Oosthoek encyclopedie

Oosthoek's Uitgevers Mij. N.V (1916-1925)

Gepubliceerd op 10-01-2019

Karelië

betekenis & definitie

Karelië - Z.O. deel van Finland, grenst aan het Ladoga-meer, zoogenaamd naar de bewoners, de Kareliërs; is verbasterd Finsch: herdersvolk. ’t Landschap K. was reeds in den neolitischen tijd bewoond en bezat toen een cultuur, welke reeds op vrij hoogen trap stond (Karelische ceramiek) en op verbindingen met ’t tegenwoordige Oost-Pruisen wijst. In hist. tijd kwamen de bewoners in aanraking met Germ. en Slavische stammen, aan wie zij verschillende woorden ontleenden. Zij hielden zich bezig met zeeroof en ondernamen in 1187 zelfs een inval in Zweden waarbij zij Sigluna verwoestten. In de 13de eeuw werden zij door Zweedsche en Nowgorodsche zendelingen tot ’t Christendom bekeerd.

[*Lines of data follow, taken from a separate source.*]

A KEGG organism pathway
Organism: Streptomyces cyaneogriseus (Prokaryotes > Bacteria > Actinomycetota > Streptomyces)

Reaction sequence 1
Step 1: UDP => dUDP. dUDP + Thioredoxin disulfide + H2O <=> Thioredoxin + UDP (R02018, EC 1.17.4.1). Catalysed by ribonucleoside-diphosphate reductase alpha chain: TU94_24615, TU94_21790; ribonucleoside-diphosphate reductase beta chain: TU94_21785.
Step 2: dUDP <=> dUTP. ATP + dUDP <=> ADP + dUTP (R02331, EC 2.7.4.6). Catalysed by nucleoside-diphosphate kinase: TU94_11295.
Step 3: dUTP => dUMP. dUTP + H2O <=> dUMP + Diphosphate (R02100, EC 3.6.1.23). Catalysed by dUTP diphosphatase: TU94_24880.
Step 4: dUMP => dTMP. 5,10-Methylenetetrahydrofolate + dUMP + NADPH + H+ <=> Tetrahydrofolate + dTMP + NADP+ (R06613, EC 2.1.1.148). Catalysed by thymidylate synthase (FAD): TU94_24305.
Step 5: dTMP => dTDP. ATP + dTMP <=> ADP + dTDP (R02094, EC 2.7.4.9). Catalysed by dTMP kinase: TU94_15110.
Step 6: dTDP <=> dTTP. ATP + dTDP <=> ADP + dTTP (R02093, EC 2.7.4.6). Catalysed by nucleoside-diphosphate kinase: TU94_11295.

Reaction sequence 2
Step 1: UMP <=> UDP. ATP + UMP <=> ADP + UDP (R00158, EC 2.7.4.22). Catalysed by uridylate kinase: TU94_23775.
Step 2: UDP <=> UTP. ATP + UDP <=> ADP + UTP (R00156, EC 2.7.4.6). Catalysed by nucleoside-diphosphate kinase: TU94_11295.
Step 3: UTP => CTP. ATP + UTP + Ammonia <=> ADP + Orthophosphate + CTP (R00571, EC 6.3.4.2). Catalysed by CTP synthase: TU94_07465. Alternatively: ATP + UTP + L-Glutamine + H2O <=> ADP + Orthophosphate + CTP + L-Glutamate (R00573, EC 6.3.4.2). Catalysed by CTP synthase: TU94_07465.
Step 4: CTP <=> CDP. ATP + CDP <=> ADP + CTP (R00570, EC 2.7.4.6). Catalysed by nucleoside-diphosphate kinase: TU94_11295.

Reaction sequence 3
Step 1: ADP => dADP. dADP + Thioredoxin disulfide + H2O <=> Thioredoxin + ADP (R02017, EC 1.17.4.1). Catalysed by ribonucleoside-diphosphate reductase alpha chain: TU94_24615, TU94_21790; ribonucleoside-diphosphate reductase beta chain: TU94_21785.
Step 2: dADP => dATP. ATP + dADP <=> ADP + dATP (R01137, EC 2.7.4.6). Catalysed by nucleoside-diphosphate kinase: TU94_11295.
Step 3: New starting compound: GDP => dGDP. dGDP + Thioredoxin disulfide + H2O <=> GDP + Thioredoxin (R02019, EC 1.17.4.1). Catalysed by ribonucleoside-diphosphate reductase alpha chain: TU94_24615, TU94_21790; ribonucleoside-diphosphate reductase beta chain: TU94_21785.
Step 4: dGDP => dGTP. ATP + dGDP <=> ADP + dGTP (R01857, EC 2.7.4.6). Catalysed by nucleoside-diphosphate kinase: TU94_11295.
Step 5: New starting compound: CDP => dCDP. dCDP + Thioredoxin disulfide + H2O <=> Thioredoxin + CDP (R02024, EC 1.17.4.1). Catalysed by ribonucleoside-diphosphate reductase alpha chain: TU94_24615, TU94_21790; ribonucleoside-diphosphate reductase beta chain: TU94_21785.
Step 6: dCDP <=> dCTP. ATP + dCDP <=> ADP + dCTP (R02326, EC 2.7.4.6). Catalysed by nucleoside-diphosphate kinase: TU94_11295.
Step 7: New starting compound: UDP => dUDP. Reaction R02018 (TU94_24615, TU94_21790, TU94_21785), as in step 1 of reaction sequence 1.
Step 8: dUDP <=> dUTP. Reaction R02331 (TU94_11295), as in step 2 of reaction sequence 1.

Reaction sequence 4
Step 1: L-Glutamine => Carbamoyl phosphate. 2 ATP + L-Glutamine + HCO3- + H2O <=> 2 ADP + Orthophosphate + L-Glutamate + Carbamoyl phosphate (R00575, EC 6.3.5.5). Catalysed by carbamoyl-phosphate synthase large subunit: carB (TU94_06095); carbamoyl-phosphate synthase small subunit: TU94_06100.
Step 2: Carbamoyl phosphate => N-Carbamoyl-L-aspartate. Carbamoyl phosphate + L-Aspartate <=> Orthophosphate + N-Carbamoyl-L-aspartate (R01397, EC 2.1.3.2). Catalysed by aspartate carbamoyltransferase catalytic subunit: TU94_06115.
Step 3: N-Carbamoyl-L-aspartate <=> (S)-Dihydroorotate. (S)-Dihydroorotate + H2O <=> N-Carbamoyl-L-aspartate (R01993, EC 3.5.2.3). Catalysed by dihydroorotase: TU94_06110.
Step 4: (S)-Dihydroorotate <=> Orotate. (S)-Dihydroorotate + Quinone <=> Orotate + Hydroquinone (R01868, EC 1.3.5.2). Catalysed by dihydroorotate dehydrogenase: TU94_06090.
Step 5: Orotate + 5-Phospho-alpha-D-ribose 1-diphosphate <=> Orotidine 5'-phosphate. Orotidine 5'-phosphate + Diphosphate <=> Orotate + 5-Phospho-alpha-D-ribose 1-diphosphate (R01870, EC 2.4.2.10). Catalysed by orotate phosphoribosyltransferase: TU94_15615.
Step 6: Orotidine 5'-phosphate => UMP. Orotidine 5'-phosphate <=> UMP + CO2 (R00965, EC 4.1.1.23). Catalysed by orotidine-5'-phosphate decarboxylase: TU94_06085.

Reaction sequence 5
Step 1: Uracil <=> 5,6-Dihydrouracil. Reaction R00978 or R00977. No gene of this genome is placed on this step.
Step 2: 5,6-Dihydrouracil <=> 3-Ureidopropionate. 5,6-Dihydrouracil + H2O <=> 3-Ureidopropionate (R02269, EC 3.5.2.2). Catalysed by dihydropyrimidinase: TU94_27155.
Step 3: 3-Ureidopropionate => beta-Alanine. 3-Ureidopropionate + H2O <=> beta-Alanine + CO2 + Ammonia (R00905, EC 3.5.1.6). Catalysed by beta-ureidopropionase: TU94_27145; beta-ureidopropionase / N-carbamoyl-L-amino-acid hydrolase: TU94_13450.
Step 4: New starting compound: Thymine <=> (R)-5,6-Dihydrothymine. Reaction R01415 or R11026. No gene of this genome is placed on this step.
Step 5: (R)-5,6-Dihydrothymine <=> (R)-3-Ureidoisobutyrate. (R)-5,6-Dihydrothymine + H2O <=> (R)-3-Ureidoisobutyrate (R03055, EC 3.5.2.2). Catalysed by dihydropyrimidinase: TU94_27155.
Step 6: (R)-3-Ureidoisobutyrate => (R)-3-Amino-2-methylpropanoate. (R)-3-Ureidoisobutyrate + H2O <=> (R)-3-Amino-2-methylpropanoate + CO2 + Ammonia (R04666, EC 3.5.1.6). Catalysed by beta-ureidopropionase: TU94_27145; beta-ureidopropionase / N-carbamoyl-L-amino-acid hydrolase: TU94_13450.

Further reactions
3-Oxopropanoate => 3-Hydroxypropanoate. 3-Hydroxypropanoate + NADP+ <=> 3-Oxopropanoate + NADPH + H+ (R09289, EC 1.1.1.-). Catalysed by 3-hydroxypropanoate dehydrogenase: TU94_21065.
Uracil => UMP. UMP + Diphosphate <=> Uracil + 5-Phospho-alpha-D-ribose 1-diphosphate (R00966, EC 2.4.2.9). Catalysed by uracil phosphoribosyltransferase: TU94_17190; pyrimidine operon attenuation protein / uracil phosphoribosyltransferase: TU94_06120.
UMP => Uridine. UMP + H2O <=> Uridine + Orthophosphate (R00963, EC 3.1.3.5). Catalysed by 5'-nucleotidase: TU94_17765; 5'-nucleotidase: TU94_12435.
Uridine => UMP. ATP + Uridine <=> ADP + UMP (R00964, EC 2.7.1.48). Catalysed by uridine kinase: TU94_20535.
Uracil <=> Pseudouridine 5'-phosphate. Uracil + D-Ribose 5-phosphate <=> Pseudouridine 5'-phosphate + H2O (R01055, EC 4.2.1.70). Catalysed by pseudouridylate synthase: TU94_08420.
Uridine => UMP. UTP + Uridine <=> UDP + UMP (R00967). Catalysed by uridine kinase: TU94_20535.
Uridine => UMP. GTP + Uridine <=> GDP + UMP (R00968, EC 2.7.1.48). Catalysed by uridine kinase: TU94_20535.
Uridine => UMP. ITP + Uridine <=> IDP + UMP (R00970). Catalysed by uridine kinase: TU94_20535.
Uridine => UMP. dGTP + Uridine <=> dGDP + UMP (R01880). Catalysed by uridine kinase: TU94_20535.
Uridine => UMP. dTTP + Uridine <=> dTDP + UMP (R02097). Catalysed by uridine kinase: TU94_20535.
Uridine => UMP. dCTP + Uridine <=> dCDP + UMP (R02327). Catalysed by uridine kinase: TU94_20535.
Uridine => UMP. dUTP + Uridine <=> dUDP + UMP (R02332). Catalysed by uridine kinase: TU94_20535.
dUMP => dUDP. ATP + dUMP <=> ADP + dUDP (R02098, EC 2.7.4.9). Catalysed by dTMP kinase: TU94_15110.
dUMP => Deoxyuridine. dUMP + H2O <=> Deoxyuridine + Orthophosphate (R02102, EC 3.1.3.5). Catalysed by 5'-nucleotidase: TU94_17765; 5'-nucleotidase: TU94_12435.
Deoxyuridine => dUMP. ATP + Deoxyuridine <=> ADP + dUMP (R02099, EC 2.7.1.21). Catalysed by thymidine kinase: TU94_24805.
Deoxyuridine <=> Uracil. Deoxyuridine + Orthophosphate <=> Uracil + 2-Deoxy-D-ribose 1-phosphate (R02484, EC 2.4.2.4). Catalysed by thymidine phosphorylase: TU94_20460.
dTMP => Thymidine. dTMP + H2O <=> Thymidine + Orthophosphate (R01569, EC 3.1.3.5). Catalysed by 5'-nucleotidase: TU94_17765; 5'-nucleotidase: TU94_12435.
Thymidine => dTMP. ATP + Thymidine <=> ADP + dTMP (R01567, EC 2.7.1.21). Catalysed by thymidine kinase: TU94_24805.
Thymidine <=> Thymine + 2-Deoxy-D-ribose 1-phosphate. Thymidine + Orthophosphate <=> Thymine + 2-Deoxy-D-ribose 1-phosphate (R01570, EC 2.4.2.4). Catalysed by thymidine phosphorylase: TU94_20460.
Cytosine => Uracil. Cytosine + H2O <=> Uracil + Ammonia (R00974, EC 3.5.4.1). Catalysed by cytosine/creatinine deaminase: TU94_19325.
Cytidine => CMP. ATP + Cytidine <=> ADP + CMP (R00513, EC 2.7.1.48). Catalysed by uridine kinase: TU94_20535.
CMP => Cytidine. CMP + H2O <=> Cytidine + Orthophosphate (R00511, EC 3.1.3.5). Catalysed by 5'-nucleotidase: TU94_17765; 5'-nucleotidase: TU94_12435.
Cytidine => CMP. UTP + Cytidine <=> UDP + CMP (R00516). Catalysed by uridine kinase: TU94_20535.
CMP <=> CDP. ATP + CMP <=> ADP + CDP (R00512, EC 2.7.4.25). Catalysed by CMP/dCMP kinase: TU94_07405.
dCMP => Deoxycytidine. dCMP + H2O <=> Deoxycytidine + Orthophosphate (R01664, EC 3.1.3.5). Catalysed by 5'-nucleotidase: TU94_17765; 5'-nucleotidase: TU94_12435.
dCMP <=> dCDP. ATP + dCMP <=> ADP + dCDP (R01665, EC 2.7.4.25). Catalysed by CMP/dCMP kinase: TU94_07405.
2'-Deoxy-5-hydroxymethylcytidine-5'-diphosphate => 2'-Deoxy-5-hydroxymethylcytidine-5'-triphosphate. 2'-Deoxy-5-hydroxymethylcytidine-5'-diphosphate + ATP <=> 2'-Deoxy-5-hydroxymethylcytidine-5'-triphosphate + ADP (R00139, EC 2.7.4.6). Catalysed by nucleoside-diphosphate kinase: TU94_11295.
Deoxycytidine => Deoxyuridine. Deoxycytidine + H2O <=> Deoxyuridine + Ammonia (R02485, EC 3.5.4.5). Catalysed by cytidine deaminase: TU94_20455.
dCTP => dUTP. dCTP + H2O <=> dUTP + Ammonia (R02325, EC 3.5.4.13). Catalysed by dCTP deaminase: TU94_15725.
Cytidine => CMP. GTP + Cytidine <=> GDP + CMP (R00517, EC 2.7.1.48). Catalysed by uridine kinase: TU94_20535.
Cytidine => CMP. dATP + Cytidine <=> dADP + CMP (R01548). Catalysed by uridine kinase: TU94_20535.
Cytidine => Uridine. Cytidine + H2O <=> Uridine + Ammonia (R01878, EC 3.5.4.5). Catalysed by cytidine deaminase: TU94_20455.
Cytidine => CMP. dGTP + Cytidine <=> dGDP + CMP (R02091). Catalysed by uridine kinase: TU94_20535.
Cytidine => CMP. dCTP + Cytidine <=> dCDP + CMP (R02371). Catalysed by uridine kinase: TU94_20535.
Cytidine => CMP. dUTP + Cytidine <=> dUDP + CMP (R02372). Catalysed by uridine kinase: TU94_20535.
5-Methylcytosine => Thymine. 5-Methylcytosine + H2O <=> Thymine + Ammonia (R01411, EC 3.5.4.1). Catalysed by cytosine/creatinine deaminase: TU94_19325.
2',3'-Cyclic UMP => 3'-UMP. 2',3'-Cyclic UMP + H2O <=> 3'-UMP (R03538, EC 3.1.4.16). Catalysed by 2',3'-cyclic-nucleotide 2'-phosphodiesterase / 3'-nucleotidase: TU94_08660.
3'-UMP => Uridine. 3'-UMP + H2O <=> Uridine + Orthophosphate (R01877, EC 3.1.3.6). Catalysed by 2',3'-cyclic-nucleotide 2'-phosphodiesterase / 3'-nucleotidase: TU94_08660.
2',3'-Cyclic CMP => 3'-CMP. 2',3'-Cyclic CMP + H2O <=> 3'-CMP (R03929, EC 3.1.4.16). Catalysed by 2',3'-cyclic-nucleotide 2'-phosphodiesterase / 3'-nucleotidase: TU94_08660.
3'-CMP => Cytidine. 3'-CMP + H2O <=> Cytidine + Orthophosphate (R02370, EC 3.1.3.6). Catalysed by 2',3'-cyclic-nucleotide 2'-phosphodiesterase / 3'-nucleotidase: TU94_08660.

This pathway is Pyrimidine metabolism - Streptomyces cyaneogriseus.
KEGG pathway scw00240
Class: Metabolism > Nucleotide metabolism

Modules complete in this genome
Pyrimidine ribonucleotide biosynthesis, UMP => UDP/UTP,CDP/CTP (M00052)
Deoxyribonucleotide biosynthesis, ADP/GDP/CDP/UDP => dATP/dGTP/dCTP/dUTP (M00053)
Pyrimidine deoxyribonucleotide biosynthesis, UDP => dTTP (M00938)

Zweden en Nowgorod betwistten elkaar ’t bezit van dit landsch., dat ten slotte in 1323 verdeeld werd, zoodat een deel van West-Karelië aan Zweden kwam en de rest aan Nowgorod, en na de verovering van deze stad door den grootv. van Moscou aan dezen. Gustav Adolf II van Zweden veroverde in 1613 ook Russisch Karelië. Van 1613 tot 1721 behoorde Karelië aan Zweden. Na den Noorschen oorlog kwam het bij den vrede van Nystad (1721) aan Rusland (zie WERELDOORLOG).